If you've searched for SCI information, you've probably noticed most of it is written about complete injuries. The iconic image — paralyzed from the chest down, no movement, no sensation — dominates the conversation. Most of the clinical literature, peer support communities, and a frustrating share of medical advice is calibrated toward that picture.

But most spinal cord injuries are not complete.

According to the National SCI Statistical Center, roughly 68% of traumatic spinal cord injuries are incomplete. The majority of people with SCI are in a fundamentally different situation — different challenges, different recovery potential, different things to fight for — and there is far less practical guidance written for them.

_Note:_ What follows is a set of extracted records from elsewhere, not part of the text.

Paper: PMC10721267
Gene lists read by software from the paper's tables and supplementary files (Rummagene). Names were converted to human gene symbols, whatever the organism studied; row order is not kept.

Column: jciinsight-8-167881-s158.xlsx-Table_S2-Unnamed_1
Caption: Supplemental tables 1-5
Genes (21): CXCR3 CD2 CCR6 TIGIT IL17A CD19 FAS NCAM1 CD40LG CCR7 FOXP3 CD38 CD4 CD8A CD14 CD69 CCR4 CD27 TNFRSF9 IL2 IL7R
Genes (234): A2M ACTR2 ADA ADAM10 ADAM15 ADAM17 ADAM28 ADM AGT ALOX5AP AMH ANGPTL4 ANXA1 APOC1 APOE APP AREG ARF1 ARPC5 B2M BST2 BTLA C1QA C1QB C5 CALCB CALM1 CALM2 CALM3 CALR CCL1 CCL18 CCL20 CCL22 CCL23 CCL25 CCL28 CCL3 CCL4 CCL5 CCL8 CD14 CD200 CD274 CD40LG CD47 CD48 CD52 CD55 CD58 CD59 CD6 CD70 CD80 CD86 CD99 CEACAM1 CKLF CLCF1 CLEC2B COL18A1 COL1A1 COL1A2 COL3A1 COL4A5 COL4A6 COL5A2 COL6A1 COL9A2 CSF1 CSF2 CTHRC1 CXCL10 CXCL13 CXCL16 CXCL2 CXCL8 CXCL9 DHH DUSP18 EBI3 EFNA3 EFNA4 EFNB1 EREG F13A1 F8 FABP5 FADD FARP2 FASLG FIRRM FLT3LG FN1 FYN GDF11 GDF7 GNAI2 GNAS GPI GSTP1 GZMB HBEGF HEBP1 HMGB1 HRAS HSP90AA1 HSP90B1 HSPA1A HSPA8 ICAM1 ICAM2 ICAM3 ICOSLG IFNG IFNL1 IGFBP4 IGFL2 IL10 IL15 IL16 IL18 IL1A IL1B IL1RN IL21 IL23A IL7 INHBA IRAK4 ITGB2 ITGB3BP JAG2 KLRB1 LAMB1 LGALS1 LGALS3BP LGALS8 LGALS9 LIN7C LRPAP1 LTA LTB LTBP3 LY6G5C LYPD3 LYZ MADCAM1 MAPK1 MDK MELTF MFGE8 MFNG MICA MICB MMP9 MTMR4 NAMPT NCAM1 NODAL NTNG2 NUCB2 OLFM2 OSM P4HB PDAP1 PDCD1LG2 PDGFA PDGFB PGF PIGF PKM PLAT PLAU PLTP POMC PSAP PSEN1 PTDSS1 PTGS2 PTHLH PTMA PTN QDPR RIMS2 RLN1 RLN2 RPS19 RPS27A RTN4 S100A8 S100A9 SELPLG SEMA4A SEMA4B SEMA4D SEMA4F SEMA7A SERPINA1 SERPINE1 SERPINE2 SPINT1 SPON2 SPTAN1 ST6GAL1 TGFB1 TGS1 THBS1 TIMP1 TIMP2 TIMP3 TLN1 TNF TNFSF10 TNFSF12 TNFSF14 TNFSF8 TNFSF9 TP53 TSLP TYROBP UBA52 UBB UBC ULBP2 VASP VCL VEGFB VIM WNT2B XCL1 XCL2 YARS1 ZG16B
Column: Table_3.XLSX-LigTregs_RecepMyeloid-Unnamed_12
Caption: of TNBC analysis using LR hunting and SingleCellSignalR were listed in Supplementary Tables 2, **3**  Click here for additional data file

Genes (359): ABCA1 ACKR1 ACKR2 ACKR4 ACVR1 ACVR1B ACVR1C ACVR2A ACVR2B ACVRL1 ADAM17 ADCY1 ADCY7 ADCY9 ADGRE2 ADGRE5 ADRA2B ADRB2 ADRB3 AGR2 AGTR1 ALCAM ALK ALOX5 AMFR AMHR2 AQP6 ASGR1 ASGR2 AVPR2 AXL BAMBI BMPR1A BMPR2 BOC C5AR1 C5AR2 CACHD1 CALCR CALCRL CAV1 CCR1 CCR10 CCR2 CCR3 CCR4 CCR5 CCR6 CCR8 CCR9 CD109 CD151 CD1A CD1B CD2 CD200R1 CD209 CD22 CD244 CD247 CD27 CD28 CD36 CD3D CD3G CD4 CD40 CD44 CD47 CD48 CD63 CD69 CD72 CD74 CD79A CD80 CD82 CD9 CD93 CDH10 CDON CELSR1 CHRM3 CLEC2D CNTNAP1 COL13A1 CR1 CRHR1 CRLF1 CSF1R CSF2RA CSF2RB CSF3R CSPG4 CTLA4 CXCR1 CXCR2 CXCR3 CXCR4 CXCR5 CXCR6 DCBLD2 DDR1 DDR2 DPP4 DYSF EDNRA EDNRB EFNA3 EGFR ENG ENPEP EPHA1 EPHA2 EPHA5 EPHA6 EPHB1 EPHB2 EPHB3 EPHB4 EPHB6 ERAP1 ERBB2 ERBB3 ERG28 ESAM F2R FAS FGFR1 FGFR2 FLT1 FLT3 FPR1 FPR2 FPR3 FZD3 FZD4 FZD5 FZD6 FZD8 GJB2 GP6 GPC1 GPC2 GPC4 GPR162 GPR37L1 GPR75 GPR84 GRIN2C GRIN2D HAVCR2 HFE HMMR ICOS IFNGR1 IFNGR2 IFNLR1 IGF1R IGF2R IGFLR1 IL10RA IL10RB IL12RB1 IL12RB2 IL15RA IL17RC IL18BP IL18R1 IL18RAP IL1R1 IL1R2 IL1RAP IL21R IL23R IL27RA IL2RA IL2RB IL2RG IL36R IL3RA IL6ST IL7R INSR ITGA1 ITGA11 ITGA2 ITGA2B ITGA3 ITGA4 ITGA5 ITGA6 ITGA7 ITGA9 ITGAD ITGAL ITGAM ITGAV ITGAX ITGB1 ITGB2 ITGB3 ITGB4 ITGB5 ITGB6 ITGB7 ITGB8 JMJD6 KCNA3 KCND1 KCNJ10 KCNJ15 KCNN4 KCNQ1 KCNQ3 KCNQ5 KDR KLRC1 KLRC2 KLRD1 KLRF1 KLRK1 LDLR LIFR LILRA4 LILRB1 LILRB2 LRP1 LRP5 LRP6 LRP8 LRRC4 LRRC4C LTBR MAG MC1R MET MIP MRC2 MTTP MYLK NCSTN NGFR NOTCH1 NOTCH2 NOTCH3 NOTCH4 NRP1 NRP2 NT5E OPRD1 OSMR P2RY12 PDCD1 PDCD2 PDE1A PDE1B PDE1C PDGFRA PDGFRB PGAP6 PGRMC1 PILRA PLAUR PLD2 PLPP6 PLSCR4 PLXNA1 PLXNA2 PLXNA3 PLXNB1 PLXNB2 PLXNB3 PLXNC1 PLXND1 PRLR PTCH1 PTCH2 PTGDR PTGIR PTH2R PTPRA PTPRC PTPRS PTPRU RAMP1 RAMP2 RAMP3 RET RIPK1 ROBO1 ROBO2 ROBO3 ROBO4 RPSA RTN4R RTN4RL1 RXFP1 RXRA S1PR1 S1PR3 S1PR4 SCARB1 SCARF1 SCTR SDC1 SDC2 SDC3 SDC4 SELL SELP SIGLEC10 SIRPG SLC45A3 SMAD3 SORL1 SORT1 SPN ST14 TBXA2R TFRC TGFBR1 TGFBR2 TGFBR3 THBD THY1 TIE1 TLR1 TLR2 TLR4 TLR5 TLR6 TLR7 TLR9 TNFRSF10A TNFRSF10B TNFRSF10C TNFRSF10D TNFRSF12A TNFRSF14 TNFRSF19 TNFRSF1A TNFRSF1B TNFRSF21 TNFRSF25 TNFRSF8 TNFRSF9 TRADD TRAF2 TRAF3 TREM1 TRPC5 TSPAN1 TYRO3 UNC5B VANGL1 VIPR1 VLDLR XCR1
Column: Table_3.XLSX-LigTregs_RecepMyeloid-Unnamed_13
Caption: of TNBC analysis using LR hunting and SingleCellSignalR were listed in Supplementary Tables 2, **3**  Click here for additional data file
Source: Rummagene, which extracts columns of genes from supplementary tables. Genes are given as human symbols even where the study used another organism, and not in the table's order.

Genes (5): CDK6 CYP11A1 CYP17A1 GLOD4 PCNA
Column: animals-14-02611.nxml-Table_2-Gene

Paper: PMC11393997
Column: 12906_2022_3637_MOESM4_ESM.xlsx-Sheet1-Unnamed_1
Caption: After removing duplicates, 17**5**  Additional file 4: Supplementary Table S5. Candidate compunds and predicted targets based on TCMSP, ETCM and BATMAN-TCM
Genes (1497): SLC46A1 JUNB TRPV3 ABCG4 COX4I1 THNSL2 GNAT2 ITPR3 CERS1 OXCT2 FTH1 CHRNA10 SLC1A4 SOCS1 POR SERPINE2 MAPK1 GSK3B CAD FADS2 SCN1A ACOT4 SETD7 SLC8A1 CDH3 POLE ADORA3 ACSL4 PLAT GRIN2B CASP8 AHR MECOM MGLL PKIA POLD1 FBP2 PDE6A ICAM1 DRD4 PPARA CHRNB3 COX5A CPLX2 PDE4C KDM1A TCF3 SLC29A2 PIPOX BAD ADH1B GCSH PLK1 AGXT2 ADORA2A SLC9A1 CDK4 FTL HDAC9 SLC5A7 CYP2B6 PRDM8 FKBP1A SLC25A2 CCL3 GPLD1 TOP1 CNR2 GABRD GABRA3 GALE AMT ADRA1B GRIN3B RAPGEF2 FOSL2 HNMT IRF1 IFNAR2 CA1 ABCB11 RDH12 GPR143 RDH14 IGF2 LANCL2 CKM PNMT IL13 USP7 ALAS1 SULT1E1 FMR1 SUPV3L1 F11 PDE6C APOC2 ATP5F1B HTR1A GABRQ BHMT LRAT S100B ALDH7A1 DHTKD1 CACNB4 IMPDH2 RXRG ACSS2 CROT AGRN AHCY RET VDAC2 PRKAA1 COMTD1 PCSK9 ADA ETHE1 UBA1 PCYT1B CA7 NPR2 PDE11A HMGCR FGF10 BIRC7 RLBP1 TYRP1 DEFB126 MT-CO1 CAV3 RPL23 RRM2 SCN3A HNF1A LARS2 NEIL2 ITGAL PDE4B SLC24A2 TGFBR1 IGF1 IL4I1 PARP10 GABRE HMBS CMPK1 NAPEPLD PSAT1 ANXA13 GNE SUCNR1 ELOVL5 HTR3C THNSL1 RPL26L1 RPL15 PPP5C CASP3 MB PRKAB1 RPL23A ITPR2 MAOB MYL2 BBOX1 KCNK4 ADH5 CALM1 FDXR KARS1 IGF1R MTHFD1L MMP2 NFS1 ADRA2A UTS2 ASNS P3H3 CTNNB1 ALDH8A1 SEC14L4 CHEK1 BICD1 NQO1 MGMT JUN PVR SMO PPP3R1 CALB1 VARS1 CDC20 LPL UROD MAT1A SREBF1 PDE4D CYP2R1 APBB1 CSNK2B DDC ABCC2 ATP13A2 SPP1 HOMER1 DBT RAP1GAP SLC6A3 GAS6 TRPA1 DHRS3 WNT10B AKT2 DLD PCOLCE UTS2R PLA2G2E PLOD3 AK5 PTGIS HSD17B6 RBP3 SCN5A KL TRPV2 SLC13A4 ACAT1 PIK3R1 AMHR2 APRT CDK5R1 SHMT2 FABP2 IDO1 CYP2C8 SLC3A1 SERPINE1 DRD3 MDM2 NUDT12 DAPK1 NPY2R GAP43 PPARG JUP HOPX LCT SLC25A4 DUT GABRB1 FGF2 PLOD1 NODAL PLCG2 DARS1 PSPH AFM NOS2 CD36 SORCS3 AKR1D1 CACNA1G SDHD SC5D VLDLR APOH AVP TYR RPL3 CHRNA2 AK2 SDS SLC7A8 CDK2 ADCY2 CRP IL6 AQP1 GLA CHI3L1 FABP6 GRIA3 CHRFAM7A KCNJ5 DPH5 CDK5R2 TXNRD1 KCNH2 PDE5A SDHA GPR55 KDM3A MMACHC CA12 ACVRL1 CHRNB2 PON1 LTB4R PPP2CB GRB2 COX6A2 EPO STIM2 DRD2 PPP1CC CHRM1 XBP1 ESRRG SLCO1B1 PDE1C SLC25A13 OXCT1 PAPSS1 ACY3 CRYZ CREB1 HIF1A HK1 PTGDR2 ABCA7 BRCA1 NEDD4 SUCLG2 KRTAP5-3 PNLIPRP2 MAPK14 SREBF2 EIF6 KYNU ITPR1 ZP3 PMP2 ANKH ALDH1A2 PSMD3 PRKAA2 PTGER4 SMARCA5 CACNG1 C3 KCNB1 SEC14L6 AR STAT1 HNF4A STIM1 ALDH1A3 SLC6A9 BDH1 BAAT KRTAP5-2 GART ELOVL3 PDE2A DRD1 IARS1 PLA2G1B LTF HCN2 KLKB1 EGLN1 RYR3 ISYNA1 SLC6A2 RDH11 PIK3CB ACOX1 AGTR2 MAT2A SLC12A7 SLC1A5 GPD1L AKT1 PRDM16 POLE3 TRAPPC3 PKP2 WDHD1 CLEC4E RGCC TBPL1 RARB TTPA RPL10L CALM3 PTGER3 COX6C NFE2L2 AK8 RPL37 ITPKA TRDMT1 GSR LPCAT1 MT3 PLD1 RERE GNAS AKR1C1 ELOVL2 COLQ CDK6 LCN2 DGAT2 CACNG3 THBD RPL13A CAV1 IKBKB TOP2B YWHAE HACL1 PRKAR1A SOAT2 ADRA1A PHOX2B TCN1 NME1 KCNN4 ASRGL1 NCF1 LGALS7 AMN NKX3-1 F3 EGLN2 PTGS1 KCNJ3 MAPK3 CDH11 CYP39A1 LIG4 CRTAP CA3 MAPK9 IMPDH1 NPR3 STAR CYB5R1 HNF4G SLC8B1 ERBB2 TRIM26 SLC6A4 CHGA ACY1 MTFMT AKT3 CDC42 HSP90B1 SULT2B1 SPX ADK ACTB MAPK12 DPYS GCH1 LIPT1 RYR1 GHRL SF3B3 SQOR PCCB CYP19A1 OPN3 KCNE5 REST SHMT1 NEIL1 MAOA DPYD CCNA2 FGF4 PDE4A FECH SLC13A5 JMJD6 HSD17B2 CYP3A4 RHO GABBR2 SLC25A20 OPRM1 TKT BNIP3 CA4 RARG PPT1 NQO2 CALY PCMT1 EDN1 ACACB TAC4 CDK15 CASQ2 CCT3 HINT1 SRD5A2 UGT8 HAP1 ABAT SRD5A3 E2F2 LSS VKORC1 HIF1AN SALL1 DAO GABRB2 PHYKPL DIO1 ATP2A1 ABCA1 ASS1 PLA2G2A HBA1 PAICS CSNK1G2 SLC25A29 UCKL1 ENPP3 LALBA BCHE PRKCB NR1H2 SP1 SDHC SRD5A1 MYOD1 TPK1 SUMO1 RPL7A PRKAB2 ADSS2 HCK CETN1 CPT1A CLN3 GLRA3 ADRB2 KANK2 SIX4 EIF3F CXCL11 MGAM TRPM8 PAH ACSL6 CYP1A1 SLC22A4 SLC12A1 OAZ2 SST TLR7 AIF1 BCL2L1 CNR1 ARF1 PF4 NT5M NFKB1 RPL19 CHRNB4 RAF1 OGDH NR1H3 NEDD4L PDE7B GLTP GPER1 WNT11 ABO RPL8 COX7A1 GC RBP1 ACP1 DNM3 SLC6A5 BCKDHA CAPN3 EPHA2 ARAF DRD5 ANK3 ENPP1 HSPA8 EDN3 STK17B FBP1 ARCN1 SLC7A3 GAPDHS BCAT1 PTGR2 DCT SLC18A3 SCD AARS1 PAOX PLB1 RFK ATIC FADS3 HTR3D HASPIN HDAC1 PTGIR WNT4 PPP2CA ANAPC2 GOT2 CALM2 SCN1B S100A8 CACNA1D DGUOK CDKN2A CACNB3 OAZ3 ALDH3A1 PECR PLD2 ABL1 CTCF SLC22A6 CRAT CEBPA ATOX1 MMP9 AKR1C3 BLVRB IL1A HDAC8 B4GALT4 NPPB SLC12A2 ATP1A2 UCP2 VCP GRIN3A ACSS1 LCTL SLC16A12 NAPRT BHMT2 SP3 AK9 EGLN3 APOA2 RENBP CYP24A1 HIBCH P2RY12 PRPS1 SLC3A2 ALK GCAT ITGAV HSPA2 SLC44A4 PNP TGFBR2 DHRS9 CTH SMAD7 CYP4F2 KLF5 METRNL RELA F7 CYB5R3 DHRS4 PIK3CA PML CBFA2T3 CHRNA4 HSD11B2 MLNR RRM1 CCND1 VDR CA2 SLC19A1 SYK CDKN1A SERPINH1 GRK2 KIF14 SLC25A12 OTC TST CEBPB SIRT1 UBE2B EDN2 IFNG HTR3B ERO1B TRPV4 PAEP AURKB SPI1 CHUK GPRC5A ALOX5 GLUL GRM7 GRIA2 COX7B GABRP MED1 NPPC CASP7 CA5A HMOX1 GYG1 SLC11A1 MMP1 GRIN1 TAS1R2 SLPI TLR4 RALA HSD3B1 RAD51 HSD17B8 CYP17A1 ANXA1 COL7A1 SLC2A4 DUOX2 PRPH COL3A1 UHRF2 CD300A HBA2 CYP27A1 PRLR ATP8B1 ACVR1 ABCB4 ABHD5 BIRC5 HDC GRK3 CCL2 HAL AHSP AFG3L2 SCN4B NAGA AARS2 DCAF5 IRX5 PPAT NR1I2 PLIN5 IZUMO1R PPARGC1B UCK2 TNF SCN7A CNST PIK3CG RUNX2 GRIA4 KDM6B PGR SFXN5 SLC32A1 EPHB2 HTR2C ADH1C ELOVL1 PODXL ADSL PLCB1 CACNB2 SOX9 SUOX TRIM24 COLGALT1 DHFR SNW1 NAE1 OPRK1 NAMPT OSBPL8 HTR7 GATM CKMT1A AGMAT CX3CR1 PTGES2 P2RX2 ADRA2B OCA2 ITGB2 WDR77 DBH MYO5A SDHB OGDHL AHCYL1 VEGFA FSCN1 OGFOD1 ADSS1 SIRT3 CHRNA6 PIM1 SLC7A1 ASPA HSD17B1 ATM EPHX2 APP FXN KDR SLC6A8 SCN10A PTK2B PRSS1 ALDH1L1 ABCC4 HSPA5 S100G CYP51A1 SNAI2 RORA EGFR AMY1A AK1 SLCO1B3 ARG1 FBLN1 MTHFS RACK1 GSTP1 SNCA RNASE1 NDRG2 GLYATL2 KCNQ1 GRIN2C HSF1 CACNA1F XDH NCOA1 IARS2 TERT SHANK3 NAGLU MTHFD2L BCKDK BCAT2 GABRA1 SLC36A1 GALC SLC66A1 HEG1 KANSL3 FOS P4HB GCDH POLG SFTPD HOXA10 NOTCH1 SLC12A5 CACNA1I PLD4 UGT1A1 CXCL8 RIPK1 ADRB3 VCAM1 ALB NR3C2 TSPO ALDH2 COLGALT2 ATP1A1 F12 G6PC1 TPH2 MTR CHKA GABRA2 SLC25A1 SLC7A4 ABCC9 PPP2R1A GCG PPP3CA KCNJ11 CA5B HRH1 UROS ELOVL4 GABRG1 GABRA5 PARP1 GJA5 MAP4K4 POLB DLST AGT MET PAX7 SLC35G1 LGALS2 NEFL SCN9A HYAL2 HTR2A PFAS CFTR PTGS2 APAF1 TRPM7 IL1B CYB5A POLE2 HTR1D PCNA UGT3A1 DNAJA3 GATA3 PIK3CD NCBP2 PRKN COX5B TAC1 TNK2 LGALS3 CSNK2A1 TNNC1 F10 CD40LG SLC47A1 SFN CACNA1S CYP1A2 MBL2 CHEK2 PRKCA TARS1 PDE3A LCK HOXA5 CETP SOD1 RRM2B SOX15 PKP3 ENPP7 RSL24D1 SCN11A GRIA1 E2F1 CDC25C LSM6 CDA ACTA1 SUCLG1 ACSL5 SIX3 CHRNA5 SUCLA2 MT-ND6 CRACR2A PTGER2 GABRB3 SLIT2 RYR2 MAP2 PDE9A CA9 ISG20 SDSL LY96 PLAU UMPS DGKI ABCC1 EPHA4 PTGER1 PHGDH PRKDC GLT6D1 GLRA2 SIGLEC1 CYP4B1 DAGLA PDE7A RAB8B TRPM5 KCNJ9 ARF6 NR0B1 CXCL2 GCK GOT1 SLC18A1 TOP2A ACADS CETN2 CXCL10 CACNB1 NPEPPS GNMT SLC18A2 ALAD ALOX5AP GSTM2 CKB MPST B4GALT2 TRPV1 SLC2A1 FABP3 NPPA BCKDHB SLC25A32 AP3D1 RUVBL2 CKMT1B GFER GABRG3 LCMT2 SLC1A6 F2 NUF2 PLD3 SEC14L2 UGCG CCL5 FNTA PTPN2 PDE3B SCN3B B4GALT1 CASP9 CHRM3 PIK3R2 NOS1 BAG1 SLC7A7 ACAD8 ACHE TGFB1 CACNA1B NCAN CHRNA3 PAX2 MATN1 TH P3H1 PRKCG LPA RDH5 HELLS AMY2B ATP1A3 PFKFB4 NR1I3 COL27A1 LCMT1 ESR1 SEC14L3 HTR3A SDHAF2 NR1H4 NUDT9 NOS3 MT-CO2 SLC25A6 GLYATL1 SLC11A2 SLC12A4 HERC5 SLC13A1 NT5C2 CA14 ACTN3 FCER1A CDKN1B CES1 CP ALDH1L2 PYGM KLF4 FOLR1 RPL11 ARHGEF2 LACTB PAM SLC7A2 AZIN1 CHDH SRR FOLR2 AADACL2 AGXT ODC1 COX7C DNMT1 SLC8A3 CHRM5 GABRA6 ECI2 MMUT TARS2 IL4 ANK2 RTCB SQLE ARPIN PTEN SOAT1 SULT2A1 NFKBIA SHBG VDAC3 ADRB1 VDAC1 HPD SIRT2 BCL2 LYZ RASSF1 PDE6B PDE8A GRIN2A NPR1 ABCC8 HSD11B1 NR3C1 MCL1 KHDRBS1 RXRA ABL2 HSP90AA1 LIAS RDH8 MTHFD1 ASCL1 SLC5A6 NRG1 PRKACA AGTR1 ARG2 SELE POLA1 TK2 RARA PIK3R3 CXCR4 NCOA2 PKD2 FFAR1 OPN4 GDF5 GJA1 PDE8B FADS1 RASA1 HACL2 GSTM1 LTA ALDH5A1 P3H2 AMD1 PPARD MTRR BCL2L11 COL1A1 ABCG1 CKMT2 P2RX3 TF MAPK10 MMAA OAT ATP5F1C NLGN3 FBXO45 HTR3E SIGMAR1 BDKRB2 GLYAT SLC13A2 ACVR1C OLR1 CHRNA9 CDH8 ETFDH GNRH1 DMGDH NAGS CACNA1C GPR18 CACNA2D1 ABCG2 PBRM1 KCNA1 TBR1 AIFM1 ASNSD1 ALDH1A1 EGF PHOSPHO1 ESR2 SUGCT SLC1A1 CTSD STX3 TBC1D32 GRIN2D C8G GPT CLDN4 TPH1 DARS2 ITGB3 DNMT3A FOLR3 LTB4R2 SIRT5 IL2 CA6 B4GALT3 CYP27B1 MT-CO3 SCN4A DPP4 AHSA1 ESRRB ECE1 FNDC5 P4HA3 PAWR RXRB NAGPA UBA3 UCN2 RB1 SLC8A2 AMDHD1 KCNMA1 P4HA2 ADCY1 NDOR1 CCNB1 NR1D1 B3GAT3 SCD5 SCN2A HAS2 COMT IGFBP3 PRSS12 SLC25A15 UROC1 SLC13A3 ABCB1 GNPDA1 ABCC6 GM2A DLL1 ELOVL6 ADCY3 PDXK IVD AVPR1A MAPK8 TACR2 ACACA ASL GET3 HSD3B2 CAMK2D HSPB1 F2RL1 PDE1B YBX3 LARP4B KCNA5 GPT2 STUB1 HTT ADRA1D KIF2C CPT2 CHRNA7 CRH KIF1A ACADM NUFIP2 FHIT NFX1 ACSL3 ATF4 B3GAT1 GAL3ST1 RARRES1 GSS MTTP HSP90AB1 CYP11A1 S100A9 DMTN STIMATE COX6B1 GABRA4 DGKA SLC25A31 SMAD3 PLA2R1 ACP3 TYMS PRKAR2B NARS1 SLC1A3 GFI1 CACNG2 DHODH CMPK2 GAPDH EXTL2 FOXA1 HTR2B EPCAM MMAB CCM2L EDA ERBB3 CYP1B1 ZNF536 IHH AMY2A JAK1 HSD17B11 SLC19A2 PRKCD EIF2AK1 PRMT3 ESRRA KCNJ6 ARV1 FCER2 CEND1 AKR1C2 COX8A MTAP GJD4 TFRC DCK FURIN NFKB2 KGD4 HAO1 ALOX15 ABCF1 SCN8A PLA2G2D AURKA IL10 EEF2 BAX CBS FGF1 FASLG JAK3 NAGK SLC38A3 NEUROD2 ELOVL7 LRRK2 PCYT1A ENPP6 GALK1 GLO1 ALAS2 ARID1A NEFH P4HA1 FTCD SLC12A6 MPO FEN1 GAMT GABBR1 ASPH PLG SI RETSAT CACNA1A PCSK6 CRHR2 UHRF1 CHRM2 PAX5 FGF23 GLRA1 HPGDS CBR1 SLC38A7 ALDH9A1 MGAT1 SLC29A1 NARS2 CYBA INS AZIN2 ABHD6 FCER1G ADRA2C GPBAR1 GUK1 CCR7 DTYMK HTR1B DNMT3B TAF7 ADIPOQ UAP1 CTPS1 CHRM4 ITFG2 OPRD1 POLE4 PDE10A SLC25A5 SIX1 MTHFD2 BAK1 GLRB JAG1 SERPINB7 GABRG2 PRMT1 HBB PYGL RARS1 RCVRN HDAC2 SCN2B PAXBP1 OAZ1 HCN4 MAD2L2 CACNA2D2 GLDC MTHFR ADORA2B IFNB1 SLC25A10 SAXO1 RUNX1T1 ADORA1 NF2 TMLHE PDE1A SRPK2 PLOD2 RDH13 AKR1B1 ACADSB ALOX15B RNF207 AVPR2 ATP5F1A HK2 PNPLA2 CCN1 DHFR2 MEX3C CUBN ACO2 OXER1 NGFR ACSL1 GUCA1A ACVR1B CPS1 CDK1 PTPN1 SLC22A5 INSR LARS1 SNAI1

This article covers what complete and incomplete actually mean, how to interpret your ASIA classification, and the four major incomplete syndromes in depth. It spends the most time on central cord syndrome, the most common incomplete injury — one that is routinely misunderstood, even by some of the clinicians treating it.


The ASIA Impairment Scale: What A Through E Mean

After a spinal cord injury, clinicians classify the injury using the ASIA Impairment Scale (American Spinal Injury Association). You'll see it written as AIS A, B, C, D, or E.

AIS A — Complete. No motor or sensory function is preserved below the level of injury, including in the sacral segments S4–S5. The sacral segments control perianal sensation and voluntary contraction of the external anal sphincter. If they're completely absent, the injury is complete.

AIS B — Sensory Incomplete. Sensory function is preserved below the injury (including sacral segments), but no motor function is preserved more than three levels below the injury. You can feel something — pressure, temperature, or pinprick — but nothing moves voluntarily.

AIS C — Motor Incomplete. Motor function is preserved below the injury level, but more than half of the key muscles below the injury have a grade less than 3 (can't move against gravity). Things are moving, but weakly.

AIS D — Motor Incomplete. Motor function is preserved below the injury level, and at least half of the key muscles below the injury have a grade of 3 or more (can move against gravity). Many people with central cord syndrome fall here.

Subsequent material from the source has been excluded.